Anyway, thoughts, opinions and applications are welcome, I for one am actually interested to see where my brain follows this weird concept, and would be interested to see if anyone else's brain goes any where interesting as well.

* Though I see no personal reason why I shouldn't take their word for it with regard to what gender they are, mainly because my conception of womanhood doesn't feel threatened by tranwomen, and I'd be kinda disgusted with myself if I realised that I'd started acting like it was, nothing uglier than an insecure person after all.

** This is probably an imperfect analogy because there were mixed race people who actually were granted a greater amount of freedom by our white supremicist society because they passed the Brown Paper Bag Test and such, but those extremely light skinned mixed race people would correspond more with transmen, some of whom probably do receive male privelage as long as they can pass well enough, but transwomen and the darker skinned mixed race people definately don't, but are/were rejected anyway.

3 comments:

Anonymous said...

unfamiliar with that aspect of black power movement, so I don't know. i'd say it's much more reasonably akin to the crap that used to go on and still does in faint form to bisexuals.

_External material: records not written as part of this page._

# Glycerophospholipid metabolism - Enterobacter kobei DSM 13645
KEGG pathway ekb00564
Organism: Enterobacter kobei DSM 13645 (Prokaryotes > Bacteria > Enterobacteria > Enterobacter)
Only part of this genome's gene assignments is listed here.
Class: Metabolism > Lipid metabolism

Phosphatidylethanolamine (PE) biosynthesis, PA => PS => PE (module M00093, complete in this genome)
1) Phosphatidate => CDP-diacylglycerol. CTP + Phosphatidate <=> Diphosphate + CDP-diacylglycerol (R01799, EC 2.7.7.41). Catalysed by phosphatidate cytidylyltransferase: cdsA (BFV64_03865).
2) CDP-diacylglycerol => Phosphatidylserine. CDP-diacylglycerol + L-Serine <=> CMP + Phosphatidylserine (R01800, EC 2.7.8.8). Catalysed by CDP-diacylglycerol---serine O-phosphatidyltransferase: pssA (BFV64_17015).
3) Phosphatidylserine => Phosphatidylethanolamine. Phosphatidylserine <=> Phosphatidylethanolamine + CO2 (R02055, EC 4.1.1.65). Catalysed by phosphatidylserine decarboxylase: BFV64_01675.

Further reactions
- 1,2-Diacyl-sn-glycerol => Phosphatidate. ATP + 1,2-Diacyl-sn-glycerol <=> ADP + Phosphatidate (R02240, EC 2.7.1.107). Catalysed by diacylglycerol kinase (ATP): BFV64_01375.
- Phosphatidylcholine => 1-Acyl-sn-glycero-3-phosphocholine. Phosphatidylcholine + H2O <=> 1-Acyl-sn-glycero-3-phosphocholine + Fatty acid (R01315, EC 3.1.1.4). Catalysed by phospholipase A1/A2: BFV64_22565.
- Phosphatidylcholine => 2-Acyl-sn-glycero-3-phosphocholine. Phosphatidylcholine + H2O <=> 2-Acyl-sn-glycero-3-phosphocholine + Fatty acid (R01316, EC 3.1.1.32). Catalysed by phospholipase A1/A2: BFV64_22565.
- sn-Glycero-3-phosphocholine => sn-Glycerol 3-phosphate + Choline. sn-Glycero-3-phosphocholine + H2O <=> Choline + sn-Glycerol 3-phosphate (R01030, EC 3.1.4.46). Catalysed by glycerophosphoryl diester phosphodiesterase: BFV64_01325, BFV64_15520.
- sn-Glycerol 3-phosphate <=> Glycerone phosphate. sn-Glycerol 3-phosphate + NAD+ <=> Glycerone phosphate + NADH + H+ (R00842, EC 1.1.1.94). Catalysed by glycerol-3-phosphate dehydrogenase (NAD(P)+): BFV64_00575.
- 1-Acyl-sn-glycerol 3-phosphate => Phosphatidate. Phosphatidate + CoA <=> 1-Acyl-sn-glycerol 3-phosphate + Acyl-CoA (R02241, EC 2.3.1.51). Catalysed by 1-acyl-sn-glycerol-3-phosphate acyltransferase: BFV64_19580.
- sn-Glycerol 3-phosphate <=> Glycerone phosphate. sn-Glycerol 3-phosphate + NADP+ <=> Glycerone phosphate + NADPH + H+ (R00844, EC 1.1.1.94). Catalysed by glycerol-3-phosphate dehydrogenase (NAD(P)+): BFV64_00575.
- sn-Glycerol 3-phosphate <=> Glycerone phosphate. sn-Glycerol 3-phosphate + FAD <=> Glycerone phosphate + FADH2 (R00848, EC 1.1.5.3). Catalysed by glycerol-3-phosphate dehydrogenase: BFV64_15530, BFV64_22040; glycerol-3-phosphate dehydrogenase subunit B: BFV64_15535.
- sn-Glycerol 3-phosphate => 1-Acyl-sn-glycerol 3-phosphate. sn-Glycerol 3-phosphate + Acyl-CoA <=> 1-Acyl-sn-glycerol 3-phosphate + CoA (R00851, EC 2.3.1.15). Catalysed by glycerol-3-phosphate O-acyltransferase: BFV64_01370.
- sn-Glycerol 3-phosphate => 1-Acyl-sn-glycerol 3-phosphate. Acyl phosphate + sn-Glycerol 3-phosphate <=> 1-Acyl-sn-glycerol 3-phosphate + Orthophosphate (R12241, EC 2.3.1.275). Catalysed by acyl phosphate:glycerol-3-phosphate acyltransferase: BFV64_19775.
- Phosphatidylserine => 2-Acyl-sn-glycero-3-phosphoserine. Phosphatidylserine + H2O <=> 2-Acyl-sn-glycero-3-phosphoserine + Fatty acid (R04034, EC 3.1.1.32). Catalysed by phospholipase A1/A2: BFV64_22565.
- Phosphatidylethanolamine => 1-Acyl-sn-glycero-3-phosphoethanolamine. Phosphatidylethanolamine + H2O <=> 1-Acyl-sn-glycero-3-phosphoethanolamine + Fatty acid (R02053, EC 3.1.1.4). Catalysed by phospholipase A1/A2: BFV64_22565.
- sn-Glycero-3-phosphoethanolamine => Ethanolamine + sn-Glycerol 3-phosphate. sn-Glycero-3-phosphoethanolamine + H2O <=> Ethanolamine + sn-Glycerol 3-phosphate (R01470, EC 3.1.4.46). Catalysed by glycerophosphoryl diester phosphodiesterase: BFV64_01325, BFV64_15520.
- Phosphatidylethanolamine => 2-Acyl-sn-glycero-3-phosphoethanolamine. Phosphatidylethanolamine + H2O <=> 2-Acyl-sn-glycero-3-phosphoethanolamine + Fatty acid (R02054, EC 3.1.1.32). Catalysed by phospholipase A1/A2: BFV64_22565.
- 2-Acyl-sn-glycero-3-phosphoethanolamine => Phosphatidylethanolamine. Acyl-[acyl-carrier protein] + 2-Acyl-sn-glycero-3-phosphoethanolamine <=> Acyl-carrier protein + Phosphatidylethanolamine (R04864, EC 2.3.1.40). Catalysed by acyl-[acyl-carrier-protein]-phospholipid O-acyltransferase / long-chain-fatty-acid--[acyl-carrier-protein] ligase: BFV64_18820.
- CDP-diacylglycerol => Phosphatidate. CDP-diacylglycerol + H2O <=> CMP + Phosphatidate (R01797, EC 3.6.1.26). Catalysed by CDP-diacylglycerol pyrophosphatase: BFV64_23025.
- CDP-diacylglycerol => Phosphatidylglycerophosphate. CDP-diacylglycerol + sn-Glycerol 3-phosphate <=> CMP + Phosphatidylglycerophosphate (R01801, EC 2.7.8.5). Catalysed by CDP-diacylglycerol---glycerol-3-phosphate 3-phosphatidyltransferase: BFV64_14080.
- Phosphatidylglycerophosphate => Phosphatidylglycerol. Phosphatidylglycerophosphate + H2O <=> Phosphatidylglycerol + Orthophosphate (R02029, EC 3.1.3.27). Catalysed by phosphatidylglycerophosphatase B: BFV64_12400; phosphatidylglycerophosphatase C: BFV64_16785.

Other genes on the map
- BFV64_22545: lysophospholipase [K01048; EC 3.1.1.5]

Modules complete in this genome
- Phosphatidylethanolamine (PE) biosynthesis, PA => PS => PE (M00093)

there's also a general problem with likening one form of oppression to another, when you're not a member of the group(s) being so likened. There was a lot of resentment when feminists and soon after gay libs decided to insist that their oppression was just like that of blacks in the u.s.

another thought: was the term privilege even operative at all during the height of black power movement? b/x I think it's relatively 'new' in the lexicon of anti-oppression work. it gets tossed around a lot, but there are different meanings to its usage -- contested as it were. i'm not sure if people even thought that much in terms of white skinprivilege back then. after all, their basic struggles then were much more basic: they didn't even have basic civil rights such as voting. the vast economic disparity. the all to recent history of jim crow. the legal institutionalization of segregation.

ahh. need more coffee. apologize that this is so incoherent. just random thoughts.

Sylvia said...

I understand what you mean in generalized terms, but like QD said, comparing them to specific oppressions does get problematic. I think little light talked about it in one of her discussion posts, or she may have mentioned it at bfp's post between transwomen and women of color -- namely the idea of the "mixed" class, the "mestiza," forces people on the margins of oppressed classes so their contributions and perspectives are conspicuously ignored or minimized. Perception of some partial status trumps engagement because the desire for complete unity and pride in one's group depends on accepting the arbitrarily defined stereotypes of the group. (I think that's where the problem mostly lies, but I could be interpreting it incorrectly.)

ben said...

you may run up pretty hard on "tragic figure" discourses, and other tropes of bi-racial idenity.

i think there's some meaningful material to be drawn out of the purity anxiety, but it's tricky to avoid romanticizing the double exclusion as the ideologically pure third position.